Two-component system - Aerococcus viridans
KEGG pathway avs02020
Organism: Aerococcus viridans (Prokaryotes > Bacteria > Bacilli > Aerococcus)
Class: Environmental Information Processing > Signal transduction

Interactions and regulation (reference wiring, genes placed by orthology):
Key: -> activation, -| inhibition, => induced expression, =| repressed expression, --- binding, -+- dissociation, ..> indirect effect, -/- lost interaction, ... state change.
Orthophosphate is linked to AWM76_09380 [phoR] (relation type not given)
AWM76_09380 [phoR] -> AWM76_09385 [phoB1]/AWM76_08660 [phoB1] (phosphorylation)
AWM76_09385 [phoB1]/AWM76_08660 [phoB1] => AWM76_03050 [ALP]
Bacitracin/Ramoplanin A2/Vancomycin is linked to AWM76_04300 [liaS] (relation type not given)
AWM76_04300 [liaS] -> AWM76_04305 [liaR] (phosphorylation)
AWM76_04305 [liaR] => AWM76_04300 [liaS]; AWM76_04305 [liaR]
AWM76_08395 [vicK] -> AWM76_08400 [vicR] (phosphorylation)
AWM76_03645 [arlS] -> AWM76_03640 [arlR] (phosphorylation)

Genes:
AWM76_09380: histidine kinase [K07636; EC 2.7.13.3]
AWM76_09385: two-component system response regulator [K07658]
AWM76_08660: two-component system response regulator [K07658]
AWM76_03050: alkaline phosphatase [K01077; EC 3.1.3.1]
AWM76_09375: phosphate ABC transporter substrate-binding protein [K02040]
AWM76_08370: serine protease [K04771; EC 3.4.21.107]
AWM76_08395: PAS domain-containing sensor histidine kinase [K07652; EC 2.7.13.3]
AWM76_08400: PhoP family transcriptional regulator [K07668]
AWM76_00250: chromosomal replication initiation protein DnaA [K02313]
AWM76_07970: D-alanyl-D-alanine carboxypeptidase [K07260; EC 3.4.17.14]
AWM76_03645: histidine kinase [K18940; EC 2.7.13.3]
AWM76_03640: PhoB family transcriptional regulator [K18941]
AWM76_04300: histidine kinase [K11617; EC 2.7.13.3]
AWM76_04305: LuxR family transcriptional regulator [K11618]
AWM76_04295: hypothetical protein [K11622]
AWM76_08260: glutamine synthetase [K01915; EC 6.3.1.2]
AWM76_05465: acetyl-CoA acetyltransferase [K00626; EC 2.3.1.9]
AWM76_09535: acetyl-CoA acetyltransferase [K00626; EC 2.3.1.9]
# beta-Alanine metabolism - Brenneria izadpanahii
KEGG pathway biz00410
Organism: Brenneria izadpanahii (Prokaryotes > Bacteria > Enterobacteria > Brenneria)
Class: Metabolism > Metabolism of other amino acids

Pyrimidine degradation, uracil => beta-alanine, thymine => 3-aminoisobutanoate (module M00046, complete in this genome):
(1) Uracil <=> 5,6-Dihydrouracil. 5,6-Dihydrouracil + NAD+ <=> Uracil + NADH + H+ (R00977, EC 1.3.1.1). Catalysed by dihydropyrimidine dehydrogenase (NAD+) subunit PreT: HC231_00275; dihydropyrimidine dehydrogenase (NAD+) subunit PreA: preA (HC231_00280).
(2) 5,6-Dihydrouracil <=> 3-Ureidopropionate. 5,6-Dihydrouracil + H2O <=> 3-Ureidopropionate (R02269, EC 3.5.2.2). Catalysed by dihydropyrimidinase: hydA (HC231_00285), hydA (HC231_12685).
(3) 3-Ureidopropionate <=> beta-Alanine. 3-Ureidopropionate + H2O <=> beta-Alanine + CO2 + Ammonia (R00905, EC 3.5.1.6). Catalysed by beta-ureidopropionase / N-carbamoyl-L-amino-acid hydrolase: HC231_23025, HC231_00290, HC231_06665, HC231_12315.
(4) New starting compound: Thymine => (R)-5,6-Dihydrothymine. (R)-5,6-Dihydrothymine + NAD+ <=> Thymine + NADH + H+ (R11026, EC 1.3.1.1). Catalysed by dihydropyrimidine dehydrogenase (NAD+) subunit PreT: HC231_00275; dihydropyrimidine dehydrogenase (NAD+) subunit PreA: preA.
(5) (R)-5,6-Dihydrothymine => (R)-3-Ureidoisobutyrate. (R)-5,6-Dihydrothymine + H2O <=> (R)-3-Ureidoisobutyrate (R03055, EC 3.5.2.2). Catalysed by dihydropyrimidinase: hydA.
(6) (R)-3-Ureidoisobutyrate => (R)-3-Amino-2-methylpropanoate. (R)-3-Ureidoisobutyrate + H2O <=> (R)-3-Amino-2-methylpropanoate + CO2 + Ammonia (R04666, EC 3.5.1.6). Catalysed by beta-ureidopropionase / N-carbamoyl-L-amino-acid hydrolase: HC231_23025, HC231_00290, HC231_06665, HC231_12315.

Further reactions:
  Propanoyl-CoA <=> Propenoyl-CoA. Electron-transferring flavoprotein + Propanoyl-CoA <=> Reduced electron-transferring flavoprotein + Propenoyl-CoA (R04432, EC 1.3.8.1). Catalysed by butyryl-CoA dehydrogenase: HC231_14545.
  Propenoyl-CoA <=> 3-Hydroxypropionyl-CoA. 3-Hydroxypropionyl-CoA <=> Propenoyl-CoA + H2O (R03045, EC 4.2.1.17). Catalysed by 3-hydroxyacyl-CoA dehydrogenase / enoyl-CoA hydratase / 3-hydroxybutyryl-CoA epimerase: fadJ (HC231_06970).
  3-Oxopropanoate => Acetyl-CoA. 3-Oxopropanoate + CoA + NAD+ <=> Acetyl-CoA + CO2 + NADH + H+ (R00705, EC 1.2.1.18, 1.2.1.27). Catalysed by malonate-semialdehyde dehydrogenase (acetylating) / methylmalonate-semialdehyde dehydrogenase: HC231_07630, HC231_14685.
  3-Oxopropanoate => Acetyl-CoA. 3-Oxopropanoate + CoA + NADP+ <=> Acetyl-CoA + CO2 + NADPH + H+ (R00706, EC 1.2.1.18). Catalysed by malonate-semialdehyde dehydrogenase (acetylating) / methylmalonate-semialdehyde dehydrogenase: HC231_07630, HC231_14685.
  3-Oxopropanoate <=> beta-Alanine. L-Alanine + 3-Oxopropanoate <=> Pyruvate + beta-Alanine (R00907, EC 2.6.1.18). Catalysed by beta-alanine--pyruvate transaminase: HC231_07900.
  beta-Alanine <=> 3-Oxopropanoate. beta-Alanine + 2-Oxoglutarate <=> 3-Oxopropanoate + L-Glutamate (R00908, EC 2.6.1.19). Catalysed by 4-aminobutyrate aminotransferase: HC231_11555.
  beta-Alanine => Pantothenate. ATP + (R)-Pantoate + beta-Alanine <=> AMP + Diphosphate + Pantothenate (R02473, EC 6.3.2.1). Catalysed by pantoate--beta-alanine ligase: panC (HC231_05475).
  L-Aspartate => beta-Alanine. L-Aspartate <=> beta-Alanine + CO2 (R00489, EC 4.1.1.11). Catalysed by aspartate 1-decarboxylase: panD (HC231_05470).
  4-Aminobutyraldehyde => 4-Aminobutanoate. 4-Aminobutyraldehyde + NAD+ + H2O <=> 4-Aminobutanoate + NADH + H+ (R02549, EC 1.2.1.19). Catalysed by aminobutyraldehyde dehydrogenase: patD (HC231_15055).

Modules complete in this genome:
  Pyrimidine degradation, uracil => beta-alanine, thymine => 3-aminoisobutanoate (M00046)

→ ABOUT THIS EXERCISE:
The only thing to give is how many lines of the listing include the word "Aerococcus".

→ TASK OUTPUT:
2